Nowruz begins at the spring equinox, when the sun crosses the equator and day and night are equal length.
It is mainly celebrated in Iran, Afghanistan, the Kurdish regions of Iraq and Turkey as well as by Parsis in India and diaspora communities around the rest of the world.
This year - which in the Persian calendar is the year 1400 - celebrations in many places have had to take place amid coronavirus restrictions.
In this Covid-19 ward in Firoozabadi hospital, Tehran, healthcare workers celebrated with their patients by setting up a ceremonial table covered with symbolic food items.

Healthcare workers in Tehran have been trying to help their Covid patients celebrate Nowruz
In Tajrish Square, one of the busiest parts of Tehran, people bought food and other items from the market.
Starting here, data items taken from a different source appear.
Fatty acid activation in an organism or community that the file does not name
Subsystem of SRR9206363.asm1 (Gibbons-Lab/2021_microbiome_course_data), a genome-scale metabolic model of an organism or community that the file does not name. It holds 7 reactions and 6 genes.
The model file names no subsystems; reactions are grouped by the subsystem or pathway that their identifiers have in BiGG, VMH, KEGG or MetaCyc.

- ATP + CoA + Hexadecanoate (n-C16:0) => AMP + Palmitoyl-CoA (n-C16:0CoA) + Diphosphate in the cytosol. Fatty acid  CoA ligase  hexadecanoate (EC 6.2.1.3), encoded by k141_101_297 or k141_107_350 or k141_23_256 or k141_23_333 or k141_50_6 or k141_82_143.
- ATP + CoA + Hexadecenoate (n-C16:1) => AMP + Hexadecenoyl-CoA (n-C16:1CoA) + Diphosphate in the cytosol. Fatty acid  CoA ligase  hexadecenoate, encoded by k141_101_297 or k141_107_350 or k141_23_256 or k141_23_333 or k141_50_6 or k141_82_143.
- ATP + CoA + Octadecanoate (n-C18:0) => AMP + Diphosphate + Stearoyl-CoA (n-C18:0CoA) in the cytosol. Fatty acid  CoA ligase  octadecanoate (EC 6.2.1.3), encoded by k141_101_297 or k141_107_350 or k141_23_256 or k141_23_333 or k141_50_6 or k141_82_143.
- ATP + CoA + Octadecenoate (n-C18:1) => AMP + Octadecenoyl-CoA (n-C18:1CoA) + Diphosphate in the cytosol. Fatty acid  CoA ligase  octadecenoate, encoded by k141_101_297 or k141_107_350 or k141_23_256 or k141_23_333 or k141_50_6 or k141_82_143.
- ATP + CoA + Vaccenic acid => AMP + Diphosphate + Vaccenyl coenzyme A in the cytosol. Fatty-acid--CoA ligase, encoded by k141_101_297 or k141_107_350 or k141_23_333.
- ATP + CoA + Linoleic acid (all cis C18:2) n-6 => AMP + Linoleic coenzyme A + Diphosphate in the cytosol. Linoleic acid:CoA ligase (AMP-forming) (EC 6.2.1.3), encoded by k141_101_297 or k141_107_350 or k141_23_256 or k141_23_333 or k141_50_6 or k141_82_143.
- ATP + CoA + Octanoate (n-C8:0) => AMP + Octanoyl-CoA (n-C8:0CoA) + Diphosphate in the cytosol. Fatty-acid--CoA ligase (octanoate) (EC 6.2.1.3), encoded by k141_101_297 or k141_107_350 or k141_23_256 or k141_23_333 or k141_50_6 or k141_82_143.

Genes: k141_101_297, k141_107_350, k141_23_256, k141_23_333, k141_50_6, k141_82_143
One subsystem of mouse brain-specific GEM (BaloniLab/iMiceBrain), a genome-scale metabolic model of Mus musculus: 363 reactions and 53 genes (part 2 of 2).

175. Mitochondrial Carrier (MC) TCDB:2.A.29.7.2
   Proton [cytoplasm] + Citrate [cytoplasm] + Oxalate [mitochondrion] -> Proton [mitochondrion] + Citrate [mitochondrion] + Oxalate [cytoplasm]
   Genes: Slc25a1

176. Citrate transport  mitochondrial
   Citrate [cytoplasm] + (S)-Malate [mitochondrion] <-> Citrate [mitochondrion] + (S)-Malate [cytoplasm]
   Genes: Slc25a1

177. Mitochondrial Carrier (MC) TCDB:2.A.29.7.2
   Citrate [cytoplasm] + Succinate [mitochondrion] <-> Succinate [cytoplasm] + Citrate [mitochondrion]
   Genes: Slc25a1

178. HMR 4957
   Citrate [mitochondrion] -> Citrate [cytoplasm]

179. Mitochondrial Carrier (MC) TCDB:2.A.29.7.2
   Proton [cytoplasm] + Citrate [cytoplasm] + Succinate [mitochondrion] -> Proton [mitochondrion] + Succinate [cytoplasm] + Citrate [mitochondrion]
   Genes: Slc25a1

180. Succinate transport  mitochondrial
   Orthophosphate [mitochondrion] + Succinate [cytoplasm] <-> Orthophosphate [cytoplasm] + Succinate [mitochondrion]
   Genes: Slc25a10

181. Mitochondrial Carrier (MC) TCDB:2.A.29.7.2
   Proton [cytoplasm] + Isocitric Acid [cytoplasm] + Succinate [mitochondrion] -> Proton [mitochondrion] + Succinate [cytoplasm] + Isocitric Acid [mitochondrion]
   Genes: Slc25a1

182. Dicarboxylate/tricarboxylate carrier (mal:icit), mitochondrial
   Isocitric Acid [mitochondrion] + (S)-Malate [cytoplasm] <-> Isocitric Acid [cytoplasm] + (S)-Malate [mitochondrion]
   Genes: Slc25a1

183. Dicarboxylate/tricarboxylate carrier (mal:oaa), mitochondrial
   (S)-Malate [mitochondrion] + Oxaloacetate [cytoplasm] <-> (S)-Malate [cytoplasm] + Oxaloacetate [mitochondrion]

184. Malate:sulfate antiport, mitochondrial
   (S)-Malate [cytoplasm] + Sulfate [mitochondrion] <-> Sulfate [cytoplasm] + (S)-Malate [mitochondrion]
   Genes: Slc25a10

185. HMR 4964
   Proton [cytoplasm] + Citrate [cytoplasm] + (S)-Malate [mitochondrion] -> Proton [mitochondrion] + Citrate [mitochondrion] + (S)-Malate [cytoplasm]
   Genes: Slc25a1

186. Malate transport  mitochondrial
   Orthophosphate [mitochondrion] + (S)-Malate [cytoplasm] <-> Orthophosphate [cytoplasm] + (S)-Malate [mitochondrion]
   Genes: Slc25a10

187. Mitochondrial Carrier (MC) TCDB:2.A.29.2.7
   Orthophosphate [mitochondrion] + Oxalate [cytoplasm] <-> Orthophosphate [cytoplasm] + Oxalate [mitochondrion]
   Genes: Slc25a10

188. Mitochondrial Carrier (MC) TCDB:2.A.29.2.7
   Orthophosphate [mitochondrion] + Reduced Glutathione [cytoplasm] <-> Orthophosphate [cytoplasm] + Reduced Glutathione [mitochondrion]
   Genes: Slc25a10

189. DUTP transport via ADP antiport
   Adenosine Diphosphate [mitochondrion] + Deoxyuridine-5'-Triphosphate [cytoplasm] -> Adenosine Diphosphate [cytoplasm] + Deoxyuridine-5'-Triphosphate [mitochondrion]
   Genes: Slc25a19

190. L lactate transport  mitochondrial
   Proton [cytoplasm] + (S)-Lactate [cytoplasm] -> Proton [mitochondrion] + (S)-Lactate [mitochondrion]
   Genes: Slc16a1

191. Cholate Coenzyme A Ligase
   3Alpha,7Alpha,12Alpha-Trihydroxy-5Beta-Cholestanoate [cytoplasm] <-> 3Alpha,7Alpha,12Alpha-Trihydroxy-5Beta-Cholestanoate [mitochondrion]
   Genes: Slc27a5 or Slc27a2

192. Postulated transport reaction
   5Beta-Cholestane-3Alpha,7Alpha,26-Triol [mitochondrion] <-> 5Beta-Cholestane-3Alpha,7Alpha,26-Triol [cytoplasm]

193. Butanoyl-CoA transport (mitochondria)
   Butanoyl Coenzyme A [cytoplasm] -> Butanoyl Coenzyme A [mitochondrion]

194. Alanine transport from mitochondia to cytoplasm
   L-Alanine [cytoplasm] -> L-Alanine [mitochondrion]

195. Diphopshate transporter, mitochondrial
   Diphosphate [cytoplasm] <-> Diphosphate [mitochondrion]

196. Deoxycytidine facilated transport in mitochondria
   Deoxycytidine [cytoplasm] <-> Deoxycytidine [mitochondrion]
   Genes: Slc29a1 or Slc29a2

197. S Adenosyl L methionine reversible transport  mitochondrial
   S-Adenosyl-L-Methionine [cytoplasm] <-> S-Adenosyl-L-Methionine [mitochondrion]

198. S-Adenosyl-L-methionine reversible transport, mitochondrial
   S-Adenosyl-L-Methionine [cytoplasm] + S-Adenosyl-L-Homocysteine [mitochondrion] <-> S-Adenosyl-L-Methionine [mitochondrion] + S-Adenosyl-L-Homocysteine [cytoplasm]
   Genes: Slc25a26

199. S adenosyl L homocysteine reversible transport  mitochondrial
   S-Adenosyl-L-Homocysteine [cytoplasm] <-> S-Adenosyl-L-Homocysteine [mitochondrion]

200. Facilitated diffusion
   Deoxythymidine-5'-Phosphate [cytoplasm] <-> Deoxythymidine-5'-Phosphate [mitochondrion]
Pathway: Mismatch repair - Streptomyces sp. HP-A2021
KEGG pathway sthp03430
Organism: Streptomyces sp. HP-A2021 (Prokaryotes > Bacteria > Actinomycetota > Streptomyces)
Only part of this genome's gene assignments is listed here.
Class: Genetic Information Processing > Replication and repair

Genes
ligA (MQE23_13805): DNA ligase (NAD+) [K01972; EC 6.5.1.2]
dnaE (MQE23_32740): DNA polymerase III subunit alpha [K02337; EC 2.7.7.7]
dnaN (MQE23_22455): DNA polymerase III subunit beta [K02338; EC 2.7.7.7]
xseA (MQE23_16100): exodeoxyribonuclease VII large subunit [K03601; EC 3.1.11.6]
pcrA (MQE23_17395): DNA helicase PcrA [K03657; EC 5.6.2.4]
nitric oxide biosynthesis I (plants) in an organism or community that the file does not name
Subsystem of filtered-Reactions.tbl (DriesClose/Validation-PaRMMoSaHN), a genome-scale metabolic model of an organism or community that the file does not name. It holds 4 reactions and 1 gene.

1. L-Arginine,NADPH:oxygen oxidoreductase (nitric-oxide-forming) (rxn00399_c0), EC 1.14.13.39
   NADPH + 3 O2 + 2 L-Arginine -> 2 H2O + H+ + NADP + 2 Citrulline + 2 NO  (cytosol)
   Genes: KDHFCO_01210

2. L-Arginine,NADPH:oxygen oxidoreductase (N-(omega)-hydroxyarginine-forming) (rxn00400_c0), EC 1.14.13.39
   H+ + NADPH + O2 + L-Arginine -> H2O + NADP + N-(omega)-Hydroxyarginine  (cytosol)
   Genes: KDHFCO_01210
   MetaNetX MNXR106582

3. N-(omega)-Hydroxyarginine,NADPH:oxygen oxidoreductase (rxn00082_c0), EC 1.14.13.39
   NADPH + 2 O2 + 2 N-(omega)-Hydroxyarginine -> 2 H2O + H+ + NADP + 2 Citrulline + 2 NO  (cytosol)
   Genes: KDHFCO_01210

4. L-Arginine,NADPH:oxygen oxidoreductase (nitric-oxide-forming) (rxn14058_c0), EC 1.14.13.39
   H+ + 3 NADPH + 4 O2 + 2 L-Arginine -> 4 H2O + 3 NADP + 2 Citrulline + 2 NO  (cytosol)
   Genes: KDHFCO_01210
zinc transport via ABC system | ATP [cytosol] + H2O [cytosol] + Zinc [extracellular space] => H+ [cytosol] + ADP [cytosol] + Phosphate [cytosol] + Zinc [cytosol] | several | 3.A.1.15.-, 7.2.2.s | Parageobacillus_toebii_MAG_02__testmultiplegenomes.RAST.CDS.306 or Parageobacillus_toebii_MAG_02__testmultiplegenomes.RAST.CDS.1448 or Parageobacillus_toebii_MAG_02__testmultiplegenomes.RAST.CDS.1447 | -
ATP phosphohydrolase polar amino acid importing | ATP [cytosol] + H2O [cytosol] + L-Glutamine [extracellular space] => H+ [cytosol] + ADP [cytosol] + Phosphate [cytosol] + L-Glutamine [cytosol] | several | 3.6.3.21, 7.4.2.1 | Parageobacillus_toebii_MAG_02__testmultiplegenomes.RAST.CDS.1333 or Parageobacillus_toebii_MAG_02__testmultiplegenomes.RAST.CDS.1332 or (Parageobacillus_toebii_MAG_02__testmultiplegenomes.RAST.CDS.1330 or Parageobacillus_toebii_MAG_02__testmultiplegenomes.RAST.CDS.1331) | -
TRANS RXNBWI 115637cemaizeexpGLN | L-Glutamine [extracellular space] + H+ [extracellular space] <=> H+ [cytosol] + L-Glutamine [cytosol] | several | - | unknown gene | -
ATP phosphohydrolase glycerol 3 phosphate importing | ATP [cytosol] + H2O [cytosol] + Glycerol 3-phosphate [extracellular space] => H+ [cytosol] + ADP [cytosol] + Phosphate [cytosol] + Glycerol 3-phosphate [cytosol] | several | 3.6.3.20, 7.6.2.j | Parageobacillus_toebii_MAG_02__testmultiplegenomes.RAST.CDS.2773 or Parageobacillus_toebii_MAG_02__testmultiplegenomes.RAST.CDS.2774 or Parageobacillus_toebii_MAG_02__testmultiplegenomes.RAST.CDS.2775 or Parageobacillus_toebii_MAG_02__testmultiplegenomes.RAST.CDS.1028 | -
nonpolar amino acid transporting ATPase | ATP [cytosol] + H2O [cytosol] + L-Leucine [extracellular space] => H+ [cytosol] + ADP [cytosol] + Phosphate [cytosol] + L-Leucine [cytosol] | several | 3.6.3.22 | (Parageobacillus_toebii_MAG_02__testmultiplegenomes.RAST.CDS.1880 or Parageobacillus_toebii_MAG_02__testmultiplegenomes.RAST.CDS.2203) or (Parageobacillus_toebii_MAG_02__testmultiplegenomes.RAST.CDS.2202 or Parageobacillus_toebii_MAG_02__testmultiplegenomes.RAST.CDS.1881) or Parageobacillus_toebii_MAG_02__testmultiplegenomes.RAST.CDS.1951 or (Parageobacillus_toebii_MAG_02__testmultiplegenomes.RAST.CDS.2204 or Parageobacillus_toebii_MAG_02__testmultiplegenomes.RAST.CDS.1950) or (Parageobacillus_toebii_MAG_02__testmultiplegenomes.RAST.CDS.2201 or Parageobacillus_toebii_MAG_02__testmultiplegenomes.RAST.CDS.1882) | -
TRANS RXNBWI 115637cemaizeexpLEU | H+ [extracellular space] + L-Leucine [extracellular space] <=> H+ [cytosol] + L-Leucine [cytosol] | several | - | unknown gene | -
putrescine transport via ABC system | ATP [cytosol] + H2O [cytosol] + Putrescine [extracellular space] => H+ [cytosol] + ADP [cytosol] + Phosphate [cytosol] + Putrescine [cytosol] | several | 3.6.3.31 | Parageobacillus_toebii_MAG_02__testmultiplegenomes.RAST.CDS.3334 or (Parageobacillus_toebii_MAG_02__testmultiplegenomes.RAST.CDS.3335 or Parageobacillus_toebii_MAG_02__testmultiplegenomes.RAST.CDS.3468) or Parageobacillus_toebii_MAG_02__testmultiplegenomes.RAST.CDS.153 or (Parageobacillus_toebii_MAG_02__testmultiplegenomes.RAST.CDS.3333 or Parageobacillus_toebii_MAG_02__testmultiplegenomes.RAST.CDS.154) | -
# Cardiolipin Biosynthesis CL(16:1(9Z)/22:5(4Z,7Z,10Z,13Z,16Z)/20:2(11Z,14Z)/20:5(5Z,8Z,11Z,14Z,17Z)) (SMP0211443)

Organism: Homo sapiens
Category: Metabolic

## Summary
Cardiolipin (CL) is an important component of the inner mitochondrial membrane where it constitutes about 20% of the total lipid composition. It is essential for the optimal function of numerous enzymes that are involved in mitochondrial energy metabolism (Wikipedia). Cardiolipin biosynthesis occurs mainly in the mitochondria, but there also exists an alternative synthesis route for CDP-diacylglycerol that takes place in the endoplasmic reticulum. This second route may supplement this pathway. All membrane-localized enzymes are coloured dark green in the image. First, dihydroxyacetone phosphate (or glycerone phosphate) from glycolysis is used by the cytosolic enzyme glycerol-3-phosphate dehydrogenase [NAD(+)] to synthesize sn-glycerol 3-phosphate. Second, the mitochondrial outer membrane enzyme glycerol-3-phosphate acyltransferase esterifies an acyl-group to the sn-1 position of sn-glycerol 3-phosphate to form 1-acyl-sn-glycerol 3-phosphate (lysophosphatidic acid or LPA). Third, the enzyme 1-acyl-sn-glycerol-3-phosphate acyltransferase converts LPA into phosphatidic acid (PA or 1,2-diacyl-sn-glycerol 3-phosphate) by esterifying an acyl-group to the sn-2 position of the glycerol backbone. PA is then transferred to the inner mitochondrial membrane to continue cardiolipin synthesis. Fourth, magnesium-dependent phosphatidate cytidylyltransferase catalyzes the conversion of PA into CDP-diacylglycerol. Fifth, CDP-diacylglycerol--glycerol-3-phosphate 3-phosphatidyltransferase synthesizes phosphatidylglycerophosphate (PGP). Sixth, phosphatidylglycerophosphatase and protein-tyrosine phosphatase dephosphorylates PGP to form phosphatidylglycerol (PG). Last, cardiolipin synthase catalyzes the synthesis of cardiolipin by transferring a phosphatidyl group from a second CDP-diacylglycerol to PG. It requires a divalent metal cation cofactor.

## Reactions among these elements
1. Dihydroxyacetone phosphate + NADH => Glycerol 3-phosphate + NAD; enzyme: Glycerol-3-phosphate dehydrogenase [NAD(+)], cytoplasmic (GPD1)
2. LysoPA(16:1(9Z)/0:0) + Osbondoyl-CoA => PA(16:1(9Z)/22:5(4Z,7Z,10Z,13Z,16Z)) + Coenzyme A; enzyme: 1-Acyl-sn-glycerol-3-phosphate acyltransferase epsilon (AGPAT5)
3. Cytidine triphosphate + PA(16:1(9Z)/22:5(4Z,7Z,10Z,13Z,16Z)) => Pyrophosphate + CDP-DG(16:1(9Z)/22:5(4Z,7Z,10Z,13Z,16Z)); enzyme: Phosphatidate cytidylyltransferase 2 (CDS2)
4. CDP-DG(16:1(9Z)/22:5(4Z,7Z,10Z,13Z,16Z)) + Glycerol 3-phosphate => PGP(16:1(9Z)/22:5(4Z,7Z,10Z,13Z,16Z)) + Cytidine monophosphate; enzyme: CDP-diacylglycerol--glycerol-3-phosphate 3-phosphatidyltransferase, mitochondrial (PGS1)

## Proteins
Glycerol-3-phosphate dehydrogenase [NAD(+)], cytoplasmic (GPD1, P21695); 1-Acyl-sn-glycerol-3-phosphate acyltransferase epsilon (AGPAT5, Q9NUQ2); Phosphatidate cytidylyltransferase 2 (CDS2, O95674); CDP-diacylglycerol--glycerol-3-phosphate 3-phosphatidyltransferase, mitochondrial (PGS1, Q32NB8); Phosphatidylglycerophosphatase and protein-tyrosine phosphatase 1 (PTPMT1, Q8WUK0); Cardiolipin synthase (CRLS1, Q9UJA2); Glycerol-3-phosphate acyltransferase

## Genes in the diagram
GPAM

## Metabolites
CDP-DG(16:1(9Z)/22:5(4Z,7Z,10Z,13Z,16Z)); Coenzyme A; Cytidine monophosphate; Cytidine triphosphate; Dihydroxyacetone phosphate; Glycerol 3-phosphate; Hydrogen Ion; LysoPA(16:1(9Z)/0:0); NAD; NADH; Osbondoyl-CoA; PA(16:1(9Z)/22:5(4Z,7Z,10Z,13Z,16Z)); PG(16:0/16:0); PGP(16:1(9Z)/22:5(4Z,7Z,10Z,13Z,16Z)); Phosphate; Pyrophosphate; Water

## References
PMID 16678169, PMID 21173190, PMID 22409430, PMID 16460752, PMID 24549054, PMID 7772607, PMID 14702039, PMID 17974005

Unripe almonds are sold in preparation for the day
Traditionally in Iran, people decorate a Nowruz table with - among other things - goldfish, wheat grass, candles and mirrors.

Goldfish are used to decorate ceremonial tables on Nowruz
In Turkey, thousands of Kurdish people celebrated in Istanbul with music and dancing.

Thousands of Kurdish people in Turkey celebrated in Istanbul

The day was marked with music and dancing on the streets
India's Parsi community marked the day by going to Zoroastrian fire temples. Here, a father takes his son to a temple in Mumbai's Tardeo neighbourhood.

A father and son visit a Zoroastrian fire temple in Mumbai
In Srinagar, in Indian-administered Kashmir, people had leech treatment. Every year on Nowruz, Kashmiri healers apply leeches which they say can suck impure blood out of people with health conditions.

This leech treatment was done on the banks of Dal Lake in Srinagar
And after sunset in the Iraqi Kurdish town of Akra, people carried fire torches and set off fireworks.